Este tipo de tejido negro, utilizado en los ritos funerarios, ha desaparecido de la práctica litúrgica moderna. Los ejemplares conservados son raros, especialmente en un formato tan imponente y con un bordado dorado que se mantiene notablemente fresco.
Una pieza ideal para coleccionistas de objetos litúrgicos, amantes del arte funerario o apasionados por los antiguos ritos cristianos del duelo.
ÉPOCA : siglo XIX
DIMENSIONES : 59 cm × 59 cm
TAMAÑO : 23.2" × 23.2"
Colocado directamente sobre el altar, este paño cuadrado sostenía la patena y el cáliz durante la consagración. Su función simbólica era muy fuerte: evocaba el sudario de Cristo y se manipulaba con profundo respeto.
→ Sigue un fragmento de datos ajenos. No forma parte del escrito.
(S)-2-Methylbutanoyl-CoA <=> 2-Methylbut-2-enoyl-CoA. (S)-2-Methylbutanoyl-CoA + Acceptor <=> 2-Methylbut-2-enoyl-CoA + Reduced acceptor (R03172, EC 1.3.8.7). Catalysed by acyl-CoA dehydrogenase: AKL17_1610, AKL17_3092, AKL17_3p0023, AKL17_3p0168, AKL17_4333, AKL17_4340, AKL17_4402, AKL17_4420, AKL17_4451.
(S,S)-Butane-2,3-diol <=> (S)-Acetoin. (S,S)-Butane-2,3-diol + NAD+ <=> (S)-Acetoin + NADH + H+ (R03707, EC 1.1.1.76). Catalysed by meso-butanediol dehydrogenase / (S,S)-butanediol dehydrogenase / diacetyl reductase: AKL17_2253.
5-Phosphoribosylamine <=> 5'-Phosphoribosylglycinamide. ATP + 5-Phosphoribosylamine + Glycine <=> ADP + Orthophosphate + 5'-Phosphoribosylglycinamide (R04144, EC 6.3.4.13). Catalysed by phosphoribosylamine---glycine ligase: AKL17_2726.
5'-Phosphoribosylglycinamide <=> 5'-Phosphoribosyl-N-formylglycinamide. 10-Formyltetrahydrofolate + 5'-Phosphoribosylglycinamide <=> Tetrahydrofolate + 5'-Phosphoribosyl-N-formylglycinamide (R04325, EC 2.1.2.2). Catalysed by phosphoribosylglycinamide formyltransferase 1: AKL17_1340.
5'-Phosphoribosyl-N-formylglycinamide <=> 2-(Formamido)-N1-(5'-phosphoribosyl)acetamidine. ATP + 5'-Phosphoribosyl-N-formylglycinamide + L-Glutamine + H2O <=> ADP + Orthophosphate + 2-(Formamido)-N1-(5'-phosphoribosyl)acetamidine + L-Glutamate (R04463, EC 6.3.5.3). Catalysed by phosphoribosylformylglycinamidine synthase subunit PurS: AKL17_2007; phosphoribosylformylglycinamidine synthase subunit PurQ / glutaminase: AKL17_1857; phosphoribosylformylglycinamidine synthase subunit PurL: AKL17_1735.
2-(Formamido)-N1-(5'-phosphoribosyl)acetamidine <=> Aminoimidazole ribotide. ATP + 2-(Formamido)-N1-(5'-phosphoribosyl)acetamidine <=> ADP + Orthophosphate + Aminoimidazole ribotide (R04208, EC 6.3.3.1). Catalysed by phosphoribosylformylglycinamidine cyclo-ligase: AKL17_1339.
Aminoimidazole ribotide <=> 5-Carboxyamino-1-(5-phospho-D-ribosyl)imidazole. ATP + Aminoimidazole ribotide + HCO3- <=> ADP + Orthophosphate + 5-Carboxyamino-1-(5-phospho-D-ribosyl)imidazole (R07404, EC 6.3.4.18). Catalysed by 5-(carboxyamino)imidazole ribonucleotide synthase: AKL17_0956.
5-Carboxyamino-1-(5-phospho-D-ribosyl)imidazole <=> 1-(5-Phospho-D-ribosyl)-5-amino-4-imidazolecarboxylate (R07405, EC 5.4.99.18). Catalysed by 5-(carboxyamino)imidazole ribonucleotide mutase: AKL17_0957.
1-(5-Phospho-D-ribosyl)-5-amino-4-imidazolecarboxylate <=> 1-(5'-Phosphoribosyl)-5-amino-4-(N-succinocarboxamide)-imidazole. ATP + 1-(5-Phospho-D-ribosyl)-5-amino-4-imidazolecarboxylate + L-Aspartate <=> ADP + Orthophosphate + 1-(5'-Phosphoribosyl)-5-amino-4-(N-succinocarboxamide)-imidazole (R04591, EC 6.3.2.6). Catalysed by phosphoribosylaminoimidazole-succinocarboxamide synthase: AKL17_2009.
1-(5'-Phosphoribosyl)-5-amino-4-(N-succinocarboxamide)-imidazole <=> 1-(5'-Phosphoribosyl)-5-amino-4-imidazolecarboxamide. 1-(5'-Phosphoribosyl)-5-amino-4-(N-succinocarboxamide)-imidazole <=> Fumarate + 1-(5'-Phosphoribosyl)-5-amino-4-imidazolecarboxamide (R04559, EC 4.3.2.2). Catalysed by adenylosuccinate lyase: AKL17_2651.
1-(5'-Phosphoribosyl)-5-amino-4-imidazolecarboxamide <=> 1-(5'-Phosphoribosyl)-5-formamido-4-imidazolecarboxamide. 10-Formyltetrahydrofolate + 1-(5'-Phosphoribosyl)-5-amino-4-imidazolecarboxamide <=> Tetrahydrofolate + 1-(5'-Phosphoribosyl)-5-formamido-4-imidazolecarboxamide (R04560, EC 2.1.2.3). Catalysed by phosphoribosylaminoimidazolecarboxamide formyltransferase / IMP cyclohydrolase: AKL17_4188.
(2S,3S)-3-Hydroxy-2-methylbutanoyl-CoA <=> 2-Methylacetoacetyl-CoA. (2S,3S)-3-Hydroxy-2-methylbutanoyl-CoA + NAD+ <=> 2-Methylacetoacetyl-CoA + NADH + H+ (R04203, EC 1.1.1.35). Catalysed by 3-hydroxyacyl-CoA dehydrogenase / enoyl-CoA hydratase / 3-hydroxybutyryl-CoA epimerase: AKL17_3430.
(2S,3S)-3-Hydroxy-2-methylbutanoyl-CoA <=> 2-Methylbut-2-enoyl-CoA. (2S,3S)-3-Hydroxy-2-methylbutanoyl-CoA <=> 2-Methylbut-2-enoyl-CoA + H2O (R04204, EC 4.2.1.17). Catalysed by 3-hydroxyacyl-CoA dehydrogenase / enoyl-CoA hydratase / 3-hydroxybutyryl-CoA epimerase: AKL17_3430.
2-Octaprenyl-6-methoxy-1,4-benzoquinone <=> 2-Octaprenyl-3-methyl-6-methoxy-1,4-benzoquinone. 2-Octaprenyl-6-methoxy-1,4-benzoquinone + S-Adenosyl-L-methionine <=> 2-Octaprenyl-3-methyl-6-methoxy-1,4-benzoquinone + S-Adenosyl-L-homocysteine (R04990). Catalysed by demethylmenaquinone methyltransferase / 2-methoxy-6-polyprenyl-1,4-benzoquinol methylase: AKL17_0805.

Durante los oficios de difuntos y las misas de Réquiem, la Iglesia utilizaba un conjunto específico de ornamentos, casi siempre realizados en seda negra o en terciopelo oscuro, realzados con bordados de plata.
Este color negro, abandonado en el siglo XX, expresaba tanto la gravedad de la muerte como la esperanza cristiana de la Resurrección. Los corporales negros, utilizados exclusivamente para orar por los difuntos, forman parte de los textiles litúrgicos más raros, ya que se producían en cantidades limitadas y a menudo fueron retirados tras las reformas modernas.
Los ornamentos funerarios incluían casullas negras, manípulos, estolas, frontales de altar y velos funerarios. En conjunto, conferían a las ceremonias mortuorias una estética solemne y profundamente simbólica. Hoy en día, estas piezas antiguas son muy apreciadas por su belleza sobria, su carga espiritual y su vínculo directo con los rituales cristianos del duelo.